Natural gas prices closed down sharply on the week given a warm weather outlook
The front month contract for natural gas priced at Henry Hub closed at $3.51 per MMBtu (millions of British thermal units) on November 1—down from the prior week’s close of $3.71 per MMBtu. Natural gas fell throughout the week, as forecasts called for a warmer-than-normal November. Weather forecasters, including MDA Weather services, were reported to predict normal or above-normal temperatures in the eastern US through November 15.
Natural gas prices are especially important for domestic independent upstream names whose production largely includes natural gas, such as Chesapeake Energy (CHK), Southwestern Energy (SWN), Comstock Resources (CRK), and Quicksilver Resources (KWK).
Natural gas price movements are also relevant for commodity ETFs such as the U.S. Natural Gas Fund (UNG), an exchange-traded fund designed to track the price of Henry Hub natural gas (the standard benchmark for domestic natural gas prices).
Weather is an important demand factor in winter
As winter approaches, an important driver for natural gas demand and therefore natural gas prices will be temperatures. Colder weather will increase demand for natural gas, as it’s a major fuel for home heating. For more on why weather affects natural gas prices, see Colder-than-normal weather is a positive catalyst for natural gas.
Natural gas prices are low from a long-term perspective
From a long-term historical perspective, natural gas has been trading at low levels over the past few years. Prior to the financial crisis of 2008, natural gas had reached peaks of over $15.00 per MMBtu. Since 2008, a large amount of natural gas supply has come online without an equivalent increase in demand due to the discovery and development of large natural gas shale resources in the United States. Many investors expect natural gas prices to remain relatively depressed, as the development of shale resources has allowed companies to produce natural gas economically at lower prices.
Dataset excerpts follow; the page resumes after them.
A KEGG organism pathway
Organism: Enterobacter sp. PGRG2 (Prokaryotes > Bacteria > Enterobacteria > Enterobacter)

Genes:
QRD42_10955: flagellar hook-basal body complex protein FliE [K02408]
fliE (QRD42_16790): (GenBank) flagellar hook-basal body complex protein FliE [K02408]
fliF (QRD42_10960): (GenBank) flagellar basal-body MS-ring/collar protein FliF [K02409]
fliF (QRD42_16795): (GenBank) flagellar basal-body MS-ring/collar protein FliF [K02409]
QRD42_10965: flagellar motor switch protein FliG [K02410]
fliG (QRD42_16800): (GenBank) flagellar motor switch protein FliG [K02410]
fliH (QRD42_10970): (GenBank) flagellar assembly protein FliH [K02411]
fliH (QRD42_16805): (GenBank) flagellar assembly protein FliH [K02411]
fliI (QRD42_10975): (GenBank) flagellar protein export ATPase FliI [K02412; EC 7.4.2.8]
fliI (QRD42_16810): (GenBank) flagellar protein export ATPase FliI [K02412; EC 7.4.2.8]
fliJ (QRD42_16815): (GenBank) flagellar export protein FliJ [K02413]
QRD42_10880: flagellar hook-length control protein FliK [K02414]
fliK (QRD42_16820): (GenBank) flagellar hook length control protein FliK [K02414]
QRD42_10885: flagellar basal body-associated FliL family protein [K02415]
fliL (QRD42_16825): (GenBank) flagellar basal body-associated protein FliL [K02415]
QRD42_10945: FliM/FliN family flagellar motor switch protein [K02416]
fliM (QRD42_16830): (GenBank) flagellar motor switch protein FliM [K02416]
QRD42_10940: FliM/FliN family flagellar motor switch protein [K02417]
fliN (QRD42_16835): (GenBank) flagellar motor switch protein FliN [K02417]
fliO (QRD42_16840): (GenBank) flagellar biosynthetic protein FliO [K02418]
fliP (QRD42_10935): (GenBank) flagellar type III secretion system pore protein FliP [K02419]
fliP (QRD42_16845): (GenBank) flagellar type III secretion system pore protein FliP [K02419]
QRD42_10930: flagellar biosynthetic protein FliQ [K02420]
fliQ (QRD42_16850): (GenBank) flagellar biosynthesis protein FliQ [K02420]
fliR (QRD42_10925): (GenBank) flagellar biosynthetic protein FliR [K02421]
fliR (QRD42_16855): (GenBank) flagellar biosynthetic protein FliR [K02421]
QRD42_16445: flagellar protein FlhE [K03516]
flhA (QRD42_16450): (GenBank) flagellar biosynthesis protein FlhA [K02400]
flhB (QRD42_10920): (GenBank) flagellar biosynthesis protein FlhB [K02401]
flhB (QRD42_16455): (GenBank) flagellar biosynthesis protein FlhB [K02401]
flgA (QRD42_11010): (GenBank) flagellar basal body P-ring formation chaperone FlgA [K02386]
flgA (QRD42_12855): (GenBank) flagellar basal body P-ring formation chaperone FlgA [K02386]
flgB (QRD42_11015): (GenBank) flagellar basal body rod protein FlgB [K02387]
flgB (QRD42_12860): (GenBank) flagellar basal body rod protein FlgB [K02387]
flgC (QRD42_11020): (GenBank) flagellar basal body rod protein FlgC [K02388]
flgC (QRD42_12865): (GenBank) flagellar basal body rod protein FlgC [K02388]
QRD42_11025: flagellar hook capping FlgD N-terminal domain-containing protein [K02389]
flgD (QRD42_12870): (GenBank) flagellar hook assembly protein FlgD [K02389]
flgE (QRD42_11030): (GenBank) flagellar hook protein FlgE [K02390]
flgE (QRD42_12875): (GenBank) flagellar hook protein FlgE [K02390]
QRD42_11035: flagellar basal body rod protein FlgF [K02391]
QRD42_12880: flagellar basal body rod protein FlgF [K02391]
flgG (QRD42_11040): (GenBank) flagellar basal-body rod protein FlgG [K02392]
flgG (QRD42_12885): (GenBank) flagellar basal-body rod protein FlgG [K02392]
flgH (QRD42_11045): (GenBank) flagellar basal body L-ring protein FlgH [K02393]
QRD42_12890: flagellar basal body L-ring protein FlgH [K02393]
QRD42_12895: flagellar basal body P-ring protein FlgI [K02394]
QRD42_11055: rod-binding protein [K02395]
flgJ (QRD42_12900): (GenBank) flagellar assembly peptidoglycan hydrolase FlgJ [K02395]
flgK (QRD42_11060): (GenBank) flagellar hook-associated protein FlgK [K02396]
flgK (QRD42_12905): (GenBank) flagellar hook-associated protein FlgK [K02396]
flgL (QRD42_11065): (GenBank) flagellar hook-associated protein FlgL [K02397]
flgL (QRD42_12910): (GenBank) flagellar hook-associated protein FlgL [K02397]
QRD42_10085: flagellin [K02406]
lafA (QRD42_10860): (GenBank) lateral flagellin LafA [K02406]
QRD42_13510: flagellin [K02406]
QRD42_16735: flagellin [K02406]
QRD42_16740: flagellin [K02406]
fliD (QRD42_10865): (GenBank) flagellar filament capping protein FliD [K02407]
fliD (QRD42_16745): (GenBank) flagellar filament capping protein FliD [K02407]
fliS (QRD42_10870): (GenBank) flagellar export chaperone FliS [K02422]
fliS (QRD42_16750): (GenBank) flagellar export chaperone FliS [K02422]
fliT (QRD42_16755): (GenBank) flagella biosynthesis regulatory protein FliT [K02423]
motA (QRD42_10895): (GenBank) flagellar motor stator protein MotA [K02556]
motA (QRD42_16530): (GenBank) flagellar motor stator protein MotA [K02556]
lafU (QRD42_10900): (GenBank) putative lateral flagellar export/assembly protein LafU [K02557]
motB (QRD42_16525): (GenBank) flagellar motor protein MotB [K02557]
QRD42_11005: flagellar biosynthesis anti-sigma factor FlgM [K02398]
flgM (QRD42_12850): (GenBank) flagellar biosynthesis anti-sigma factor FlgM [K02398]
QRD42_11000: flagellar protein FlgN [K02399]
flgN (QRD42_12845): (GenBank) flagella biosynthesis chaperone FlgN [K02399]
tcyJ (QRD42_16690): (GenBank) cystine ABC transporter substrate-binding protein [K02424]
fliZ (QRD42_16695): (GenBank) flagella biosynthesis regulatory protein FliZ [K02425]
rpoD (QRD42_01895): (GenBank) RNA polymerase sigma factor RpoD [K03086]
flhD (QRD42_16540): (GenBank) flagellar transcriptional regulator FlhD [K02403]
flhC (QRD42_16535): (GenBank) flagellar transcriptional regulator FlhC [K02402]
rpoN (QRD42_02555): (GenBank) RNA polymerase factor sigma-54 [K03092]
QRD42_10890: FliA/WhiG family RNA polymerase sigma factor [K02405]
QRD42_16700: RNA polymerase sigma factor FliA [K02405]

The pathway described above: Flagellar assembly - Enterobacter sp. PGRG2
KEGG pathway enj02040
Class: Cellular Processes > Cell motility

For companies weighted towards natural gas assets and production, prices have an important effect on valuation
Market participants and upstream energy companies monitor natural gas prices because lower prices translate into lower revenues—and therefore lower margins and valuation for natural gas producers. The chart below shows natural gas prices plotted against CHK’s and KWK’s stock prices over time on a percentage change basis. The graph demonstrates that the companies’ valuations are closely related to the price of natural gas.
Negative short-term indicator: Prices remain relatively low from a long-term view
This past week, natural gas prices were down, which was a negative indicator. In the coming months, winter weather will be an important driver to watch for natural gas prices. From a wider long-term perspective (five years and longer), natural gas prices are relatively low. Fluctuations in natural gas prices most affect natural gas–weighted producers, such as the companies mentioned above (CHK, SWN, CRK, and KWK), and the U.S. Natural Gas Fund ETF (UNG). Investors with such holdings find it prudent to track the price of natural gas.